Negeri Sakura Percayakan Isuzu Bangun Ekosistem Kendaraan Listrik di dalam ASEAN

JAKARTA – 15 perusahaan Jepun termasuk Isuzu Motors akan menerima dana pemerintah untuk mendirikan rantai pasokan di tempat Asia Tenggara.

Ini adalah bagian dari inisiatif dengan perkiraan pembangunan ekonomi sebesar 100 miliar yen (USD679 juta).

Kementerian Ekonomi, Perdagangan dan juga Industri Negeri Matahari Terbit akan segera mengumumkan 13 proyek percontohan yang digunakan dipilih untuk mendapatkan bantuan gabungan sebesar USD238 jt dari negara.
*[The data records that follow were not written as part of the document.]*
regulation of development, heterochronic (GO:0040034)
Caenorhabditis elegans, WormEnrichr library GO Biological Process GeneRIF

Set type: genes linked to the term through PubMed papers that mention both

Genes (30):
dcap-2 nhr-23 lin-41 alg-1 ins-33 apl-1 hbl-1 tim-1 mir-84 dre-1 lin-46 tra-1 sel-7 acn-1 ain-1 mab-10 let-526 lin-29 daf-12 ced-3 let-7 sea-2 lin-14 ubr-1 nhr-25
lin-28 dcap-1 blmp-1 kin-20 lin-42
Organism: Homo sapiens
Source: ChEA3 tissue library, prostate
Content: genes co-expressed with the factor in samples of this tissue

Co-expressed genes (300):
KLHL11, CCNT1, ASB7, FRS2, RNF111, HEATR1, AQR, SENP1, KANSL2, NUP153, NUP160, NUFIP1, NKRF, NUP50, URB2, NCR3LG1, GTF3C4, WDR36, AFG2B, RB1, IPO5, UTP25, ADNP2, TWNK, PET117,
RP11-107F6.4, LARP4, IPO7, UTP15, EXOC8, ATF1, CYP51A1, CNOT1, ZFP91, EIF4EBP2, TAF4B, SIX4, PALB2, ZBTB6, MARS2, NIP7, ALKBH1, SERPINE3, GCH1, RP11-603J24.9, LEMD3, ZNF398, MED1, MIEF1, JADE3,
USP38, STARD7, CYCS, ARPP19, PPTC7, DDX47, POLR3B, ZW10, UBE4A, EIF4B, SART3, CSTF3, ZBTB5, PUS7, SF3B3, BZW2, RP11-62J1.3, PPA1, INTS2, ZBTB9, DHX32, NUP205, PIK3R4, XPO4, TBK1,
GPN3, CDYL, ARCN1, PDCD2L, PRPS1P2, AGPAT5, CHP1, TPP2, SELENOI, NIPA2, AHCTF1, AREL1, DIP2B, VWA8, SMG8, MEST, COX15, NECAP1, UTP20, ZBTB33, RCOR1, AP4E1, SLAIN1, ZNF800, PPP1R15B,
CS, CNST, NEMP1, ZNF92, MFAP1, FBXO30, DSG2, C5orf22, HCCS, TGS1, RANBP6, CUL4A, TSFM, ZFP1, UBQLN1, YME1L1, PEX12, ZNF41, MPZL1, DHX9, CAND1, YOD1, PPP2R1B, CLP1, MED13,
DCLRE1A, TSR1, BCCIP, MFAP3, CDKN1B, DLAT, API5, DNAJA1, EIF2S1, EFNA2, DARS2, AURKAP1, ZBTB14, MINAR1, SLC41A2, GNA13, OSBP, JPH1, TAF5, BUD13, SPRTN, USPL1, SINHCAF, UTP3, IPPK,
CSRNP2, TLCD3A, SLC39A9, PAX9, SMCR8, TFB2M, AIF1L, WAPL, ATP5F1B, SLC25A13, TXNL4B, KLHDC10, PEX5, MIER3, DCAF12, CAPRIN1, PSME3, DHX33, FBXO45, STAG1, EIF4G2, TIMM23, OSBPL11, GDI2, PLAA,
CASP2, PUS3, EEF1G, TEFM, PRDM10, ZKSCAN2, YARS2, PANX1, HNRNPA1, EIF1AD, ZBED4, PGLYRP2, HMOX1, SSH2, ALG8, IGLV5-52, HPS5, SUV39H2, GPHN, PSMC1, SUCLA2, CCDC6, PSMC2, CISD1, TIFA,
MCMBP, CRNKL1, PRR14L, CPSF3, SLC61A1, SLC25A3, IKZF5, AAGAB, NUP133, FANCM, BORA, ATMIN, PDSS1, ABRAXAS2, DDX31, TP53BP2, BAG5, TFRC, ABCF2, SIRT1, RPAP3, PAK2, STAM, TOMM22, DHX40,
IL17D, CDK2, SUPT16H, CKMT1B, VDAC2, RTL4, TRMT5, ASCC3, LEO1, UBAP2L, DNAJC22, KLHL9, GPAM, GEMIN5, CBLL1, LNX2, NLN, CCNK, MAK16, AP1G1, GMPS, POLR3F, NUP98, PRKCI, NUDCD1,
FHIP2A, UBL3, SMNDC1, RP1-273G13.1, TGDS, PRDM4, ZNF749, RP11-762I7.5, DRC2, ANP32D, SMG7, KPNA4, PARP4, LYSMD2, ACTL6A, MAPK6P3, GSK3B, CLPB, ZNF286A, CCDC77, RPRD2, SLC25A15, INO80, NUDT21, POLR1B,
GLA, PIGS, YES1, TAF5L, CHUK, SLC38A2, WASL, PAPOLA, ATL3, ANKIB1, DBR1, PATL1, GRIN3A, NOL11, PTBP3, ACBD5, KIF2A, IPO8, UBE2G1, ZSCAN32, EEF1A1P1, CDC123, PTER, PIGW, NOC3L

Transcription factor: ZBTB39 (zinc finger and BTB domain containing 39)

Proyek-proyek tersebut, yang dimaksud berlokasi pada negara-negara anggota Perhimpunan Bangsa-Bangsa Asia Tenggara, akan melibatkan pengembangan teknologi dan juga penanaman modal modal yang digunakan diharapkan dapat memberikan keunggulan kompetitif bagi bidang usaha Jepun di area kawasan serta melawan pengaruh Tiongkok.

Bantuan pemerintah akan berasal dari kegiatan subsidi 140 miliar yen yang memiliki target pembangunan ekonomi pada negara-negara Selatan yang dimaksud dialokasikan tahun lalu.

Seperti dilansir dari Asia Nikkei, semikonduktor akan menjadi bagian penting dari proyek rantai pasokan.

Tokyo berencana untuk memperkuat lini produksi pengemasan chip yang tersebut dibangun oleh Mitsumi Electric pada Filipina.

Jalur ini akan memungkinkan proses front-end kemudian back-end ditangani di area Negeri Matahari Terbit juga Filipina.

Pemerintah Negeri Matahari Terbit juga akan mensubsidi operasi manufaktur Tokuyama di dalam Vietnam, pemimpin dunia di silikon polikristalin yang tersebut digunakan pada semikonduktor.